Monday, Nov. 09, 1959
The PX Affair
Where U.S. troops encamp overseas for any length of time, two things often occur: coveted, cut-rate PX goods appear in the local black market, and the American boys find their way into the hearts of the local girls. South Korea, with its 50,000 G.I.s, is no exception: some $90,000 in U.S. goods vanishes monthly into Korea's flourishing black market, and in Korea no fewer than 575 Korean girls are wives of U.S. servicemen.
The Eighth Army's General Carter B. (for Bowie) Magruder apparently concluded that there was a connection between these two facts, and so, a fortnight ago in Seoul, he posted "new policies [that] restrict logistical support and various privileges to authorized dependents of personnel who are on a service-directed accompanied tour of 24 months." This was hard enough to understand even for people brought up in English. But Korean wives, most of whom are married to G.I.s serving standard, 13-month tours, soon got the idea: henceforth they were to be excluded from use of the PX. An Eighth Army spokesman was tactless enough to put the point intelligibly: "Some dependents have been abusing PX privileges through black-marketing"--and with that, the Korean wives were up in arms.
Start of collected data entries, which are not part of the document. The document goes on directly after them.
GO term: extracellularly glycine-gated chloride channel activity
Species: Rattus norvegicus
Database: Gene Ontology annotations
Description: Enables the transmembrane transfer of a chloride ion by a channel that opens when glycine is bound by the channel complex or one of its constituent parts on the extracellular side of the plasma membrane.
Identifier: GO:0016934
Synonyms: extracellular-glycine-gated chloride channel activity
Parent terms: is a inhibitory extracellular ligand-gated monoatomic ion channel activity; is a chloride channel activity; is a extracellularly glycine-gated ion channel activity; is a ligand-gated monoatomic anion channel activity
Aspect: molecular function
Evidence codes: IBA biological aspect of ancestor; IDA direct assay; IEA electronic annotation; ISO sequence orthology; ISS sequence or structural similarity; TAS traceable author statement

Genes annotated directly (5):
- Glra2 (glycine receptor, alpha 2): contributes to, IBA | enables, TAS PMID:1645300; IEA; ISO
- Glra1 (glycine receptor, alpha 1): enables, IDA PMID:12223345; IEA; ISO; ISS PMID:2155780
- Glra4 (glycine receptor alpha 4): contributes to, IBA | enables, IEA; ISO
- Glrb (glycine receptor, beta): contributes to, IBA; IEA; ISO; ISS PMID:8717357 | enables, IEA; ISO
- Glra3 (glycine receptor, alpha 3): enables, IDA PMID:2176214; IDA PMID:23895467; IEA; ISO
OS-RC-2
Homo sapiens, Harmonizome dataset COSMIC Cell Line Gene CNV Profiles

A immortal human kidney-derived cell line cell that has the characteristics: Renal tumor cell from a Japanese. Transplantable to nude mice. (Cell Line Ontology, CLO_0050889)

Set type: cell line
Association: gene-cell line associations by copy number variation of gene across cell lines
Measurement: copy number variation by microarray

Low copy number (6):
LOC494127, LINC02872, MIR4767, PUDP, STS, HCG4B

Nagging Wives. "Sure, we sometimes sell PX goods on the black market," admitted one. "But doesn't everybody?" Another Korean wife voiced what most of them believed was really behind it all: "The truth is that the American wives dislike us very much. They are race-conscious, and complain they have to stand alongside us for service at PX counters . . . Those who are married to high officers nagged away at their husbands to have something done about us."
U.S. wives were quick to retort. Said one heatedly: "Some of those Korean marriages are just sordid commercial arrangements. Many G.I.s who marry Korean girls never attempt to have their wives follow them when they leave Korea. The marriage was just a black-market partnership in the first place." A PX official backed up part of her complaint: "I have seen a Korean wife walk out laden with packages--and be back within an hour to buy more."
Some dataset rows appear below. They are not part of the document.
meiosis I cell cycle process
Danio rerio, Gene Ontology annotations

A process that contributes to the first meiotic division. The first meiotic division is the reductive division resulting in the separation of homologous chromosome pairs.

Identifier: GO:0061982
Synonyms: first meiotic cell division
Parent terms: is a meiotic cell cycle process
Child terms with annotated genes: meiotic DNA repair synthesis (2); resolution of meiotic recombination intermediates (8); meiosis I (36); G2/MI transition of meiotic cell cycle (1); meiotic DNA double-strand break formation (4)
Aspect: biological process
Evidence codes: IMP mutant phenotype

Genes annotated directly (1):
- adad1 (adenosine deaminase domain containing 1 (testis-specific)): acts upstream of or within, IMP PMID:37552671

Further genes annotated to more specific terms (38):
- atm (ATM serine/threonine kinase)
- bag6l (BCL2 associated athanogene 6, like)
- cenpx (centromere protein X)
- e2f5 (E2F transcription factor 5)
- firrm (fignl1 interacting regulator of recombination and mitosis)
- gb:ex154042 (expressed sequence EX154042)
- hormad1 (HORMA domain containing 1)
- iho1 (interactor of HORMAD1 1)
- m1ap (meiosis 1 associated protein)
- mei4 (meiosis-specific, MEI4 homolog (S. cerevisiae))
- meiob (meiosis specific with OB-fold)
- meioc (meiosis specific with coiled-coil domain)
- mlh1 (mutL homolog 1, colon cancer, nonpolyposis type 2 (E. coli))
- mnd1 (meiotic nuclear divisions 1 homolog (S. cerevisiae))
- mre11a (MRE11 homolog A, double strand break repair nuclease)
- msh5 (mutS homolog 5)
- mus81 (MUS81 structure-specific endonuclease subunit)
- ndc80 (NDC80 kinetochore complex component)
- prdm9 (PR domain containing 9)
- pttg1 (PTTG1 regulator of sister chromatid separation, securin)
- rad51d (RAD51 paralog D)
- rad54b (RAD54 homolog B)
- rad54l (RAD54 like)
- rmi1 (RMI1, RecQ mediated genome instability 1, homolog (S. cerevisiae))
- rnf212 (ring finger protein 212)
- sgo2 (shugoshin 2)
- shoc1 (shortage in chiasmata 1)
- si:ch211-199g17.9 (si:ch211-199g17.9)
- slx4 (SLX4 structure-specific endonuclease subunit homolog (S. cerevisiae))
- smc1b (structural maintenance of chromosomes 1B)
- spata22 (spermatogenesis associated 22)
- sycp1 (synaptonemal complex protein 1)
- tdrd9 (tudor domain containing 9)
- terb2 (telomere repeat binding bouquet formation protein 2)
- tex15 (testis expressed 15, meiosis and synapsis associated)
- top2a (DNA topoisomerase II alpha)
- top2b (DNA topoisomerase II beta)
- trip13 (thyroid hormone receptor interactor 13)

Moral Support. But if, in fact, Korean wives often did take their purchases straight to the side streets of Seoul, Pusan and Taegu, which are lined with black markets whose vendors do not even bother to remove the PX labels from their wares, they were not the only source of supply. As one Korean put it: "Much of the stuff never gets to the PX in the first place. It goes straight to the black market from the warehouse." Sometimes it never even gets to the warehouse; last week a truckload of 84 cases of U.S. butter valued at $3,200 was hijacked from the Pusan pier, and melted away into other hands before MPs could catch up with it.
The Korean G.I. brides, aroused at losing PX privileges, first scheduled a street demonstration, decided instead to send four of their number to the American embassy. Later they met with Eighth Army officials, all the while getting stout moral support from Syngman Rhee's government. Last week the Eighth Army beat a retreat, restored PX privileges to Korean wives "pending further study." "Had General Magruder not revoked the order," said Syngman Rhee's Korean Republic, "the naive would have believed, once again, that the Americans were here not as friends and partners, but as masters."